DIRECTIONS: Return the lines of the data below exactly. Start at the first and end with the line containing "BAAT5x: bile acid".

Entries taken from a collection

SCP2x: peroxisomal thiolase 2 | CoA + 3alpha,7alpha-dihydroxy-5beta-24-oxocholestanoyl-coa -> chenodeoxycholoyl coenzyme a + propanoyl-coa | peroxisome | - | Scp2 | -
BAAT5x: bile acid Coenzyme A: amino acid N-acyltransferase | taurine c2h7no3s + chenodeoxycholoyl coenzyme a <-> CoA + taurochenodeoxycholate | peroxisome | 2.3.1.65 | Baat | -
HMR_1708: 3Alpha, 7Alpha, 12Alpha-Trihydroxy-5Beta-Cholest-24-Enoyl Coenzyme A Hydratase | NAD+ + 3alpha,7alpha,24-trihydroxy-5beta-cholestanoyl-coa -> H+ + NADH + 3alpha,7alpha-dihydroxy-24-oxo-5beta-cholestanoyl coenzyme a | peroxisome | - | Hsd17b4 | -
HMR_1710: Propanoyl Coenzyme A C-Acyltransferase | CoA + 3alpha,7alpha-dihydroxy-24-oxo-5beta-cholestanoyl coenzyme a -> chenodeoxycholoyl coenzyme a + propanoyl-coa | peroxisome | - | LOC100754813 or Scp2 or Myo5b | -
HMR_1703: Alpha-Methylacyl Coenzyme A Racemase | 3alpha,7alpha-dihydroxy-5beta-cholestanoyl-coa <-> 25(s)dhca coenzyme a | peroxisome | - | LOC100758278 | -
HMR_1704: 3Alpha, 7Alpha, 12Alpha-Trihydroxy-5Beta-Cholestanoyl Coenzyme A 24-Hydroxylase | o2 + 25(s)dhca coenzyme a -> hydrogen peroxide + 3alpha,7alpha-dihydroxy-5beta-cholest-24-enoyl-coa | peroxisome | - | Acox2 | -
RE1836X: Propionyl Coenzyme A C2-Trimethyltridecanoyltransferase | o2 + CoA + 3alpha,7alpha-dihydroxy-5beta-cholestanoyl-coa -> h2o + chenodeoxycholoyl coenzyme a + propanoyl-coa | peroxisome | - | Scp2 | -
HMR_1761: Alpha-Methylacyl Coenzyme A Racemase | 3,7,24thca coenzyme a -> 3alpha,7alpha,24-trihydroxy-5beta-cholestanoyl-coa | peroxisome | - | LOC100758278 | -
P45027A12m: 5-beta-cholestane-3-alpha,7-alpha,12-alpha-triol 27-hydroxylase | NADP+ + 5beta-Cholestane-3alpha,7alpha,12alpha,26-tetrol -> H+ + NADPH + 3alpha,7alpha,12alpha-trihydroxy-5beta-cholestan-26-al | mitochondrion | - | LOC100751584 and Fdx1 and Fdxr | -
P45027A14m: 5-beta-cytochrome P450, family 27, subfamily A, polypeptide 1 | H+ + o2 + NADPH + 3alpha,7alpha-dihydroxy-5beta-cholestane -> h2o + NADP+ + 3alpha,7alpha,26-trihydroxy-5beta-cholestane | mitochondrion | 1.14.13.15 | LOC100751584 and Fdx1 and Fdxr | -
P45046A1r: cytochrome P450, family 46, subfamily A, polypeptide 1 | o2 + H+ + NADPH + chsterol c -> h2o + NADP+ + 24-hydroxycholesterol | endoplasmic reticulum | 1.14.13.98 | LOC100769865 and Por | -
P45039A1r: oxysterol 7-alpha-hydroxylase | o2 + H+ + NADPH + 24-hydroxycholesterol -> h2o + NADP+ + 7-alpha,24(s)-dihydroxycholesterol | endoplasmic reticulum | 1.14.13.99 | LOC100759356 and Por | -
r0739: alcohol dehydrogenase Bile acid biosynthesis EC:1.1.1.1 | NAD+ + 3alpha,7alpha,26-trihydroxy-5beta-cholestane <-> H+ + NADH + 3alpha,7alpha-dihydroxy-5beta-cholestan-26-al | cytosol | - | LOC100767061 or Adh7 or Adh5 | -
r0688: 3Alpha, 7Alpha-Dihydroxy-5Beta-Cholestan-26-Al:NAD+ Oxidoreductase Bile Acid Biosynthesis | h2o + NAD+ + 3alpha,7alpha-dihydroxy-5beta-cholestan-26-al <-> 2 H+ + NADH + 3alpha,7alpha-dihydroxy-5beta-cholestanate | cytosol | - | LOC100757658 or Aldh2 or Aldh1b1 or Aldh9a1 or Aldh7a1 | -
RE1796M: RE1796 | NAD+ + 20-hydroxycholesterol <-> H+ + NADH + 7alpha-hydroxycholest-4-en-3-one | mitochondrion | - | LOC100770922 | -
RE1810M: RE1810 | 2 NADP+ + 3alpha,7alpha-dihydroxy-5beta-cholestane <-> 2 H+ + 2 NADPH + 7alpha-hydroxycholest-4-en-3-one | mitochondrion | - | - | -
RE1835C: RE1835 | h2o + chenodeoxycholoyl coenzyme a -> H+ + CoA + chenodeoxycholate | cytosol | 3.1.2.27 | Acot6 or LOC100753824 or Baat | -
7KLITCHOLc: Formation of 7-Ketolithocholate | H+ + o2 + NADPH + chenodeoxycholate -> 2 h2o + NADP+ + 7-ketolithocholate | cytosol | - | Hsd17b10 | -
RE1845C: RE1845 | taurine c2h7no3s + chenodeoxycholoyl coenzyme a <-> CoA + taurochenodeoxycholate | cytosol | 2.3.1.65 | Baat | -
RE2649C: Palmitoyl Coenzyme A Hydrolase | h2o + propanoyl-coa <-> H+ + CoA + propionate (n-c3:0) | cytosol | - | LOC100753259 or LOC100753824 or Acot7 or Baat or LOC100756541 or Them5 or Them4 or LOC100772859 or LOC100773433 or LOC118238884 | -
VLCS2p: Very-long-chain-fatty-acid-CoA ligase | CoA + atp c10h12n5o13p3 + 3alpha,7alpha-dihydroxy-5beta-cholestanate -> diphosphate + amp c10h12n5o7p + 3alpha,7alpha-dihydroxy-5beta-cholestanoyl-coa | peroxisome | 6.2.1.7 | Slc27a2 | -
VLCSp: Very-long-chain-fatty-acid-CoA ligase | CoA + atp c10h12n5o13p3 + 3alpha,7alpha,12alpha-trihydroxy-5beta-cholestanoate -> diphosphate + amp c10h12n5o7p + 3alpha,7alpha,12alpha-trihydroxy-5beta-cholestanoyl-coa | peroxisome | 6.2.1.7 | Slc27a2 | -
AMACRp: alpha-methylacyl-CoA racemase | 3alpha,7alpha,12alpha-trihydroxy-5beta-cholestanoyl-coa -> 3alpha,7alpha,12alpha-trihydroxy-5beta-cholestanoyl-coa(s) | peroxisome | - | LOC100758278 | -
ACOX2x: acyl-Coenzyme A oxidase 2, branched chain | o2 + FADH2 + 3alpha,7alpha,12alpha-trihydroxy-5beta-cholestanoyl-coa(s) -> 2 h2o + FAD + 3alpha,7alpha,12alpha-trihydroxy-5beta-cholest-24-enoyl-coa | peroxisome | - | Acox2 | -
r0744: (24R,25R)-3alpha,7alpha,12alpha,24-tetrahydroxy-5beta-cholestanoyl- CoA hydro-lyase | h2o + 3alpha,7alpha,12alpha-trihydroxy-5beta-cholest-24-enoyl-coa -> 3alpha,7alpha,12alpha,24-tetrahydroxy-5beta-cholestanoyl-coa | peroxisome | - | Hsd17b4 | -
HSD17B4x: hydroxysteroid (17-beta) dehydrogenase 4 | h2o + NADP+ + 3alpha,7alpha,12alpha-trihydroxy-5beta-cholest-24-enoyl-coa -> H+ + NADPH + 3alpha,7alpha,12alpha-trihydroxy-5beta-24-oxocholestanoyl-coa | peroxisome | - | Hsd17b4 | -
r0706: acyl-Coenzyme A dehydrogenase family, member 9 Bile acid biosynthesis EC:1.3.3.6 | o2 + 3alpha,7alpha,12alpha-trihydroxy-5beta-cholestanoyl-coa -> hydrogen peroxide + 3alpha,7alpha,12alpha-trihydroxy-5beta-cholest-24-enoyl-coa | peroxisome | - | Acad9 | -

TASK OUTPUT:
SCP2x: peroxisomal thiolase 2 | CoA + 3alpha,7alpha-dihydroxy-5beta-24-oxocholestanoyl-coa -> chenodeoxycholoyl coenzyme a + propanoyl-coa | peroxisome | - | Scp2 | -
BAAT5x: bile acid Coenzyme A: amino acid N-acyltransferase | taurine c2h7no3s + chenodeoxycholoyl coenzyme a <-> CoA + taurochenodeoxycholate | peroxisome | 2.3.1.65 | Baat | -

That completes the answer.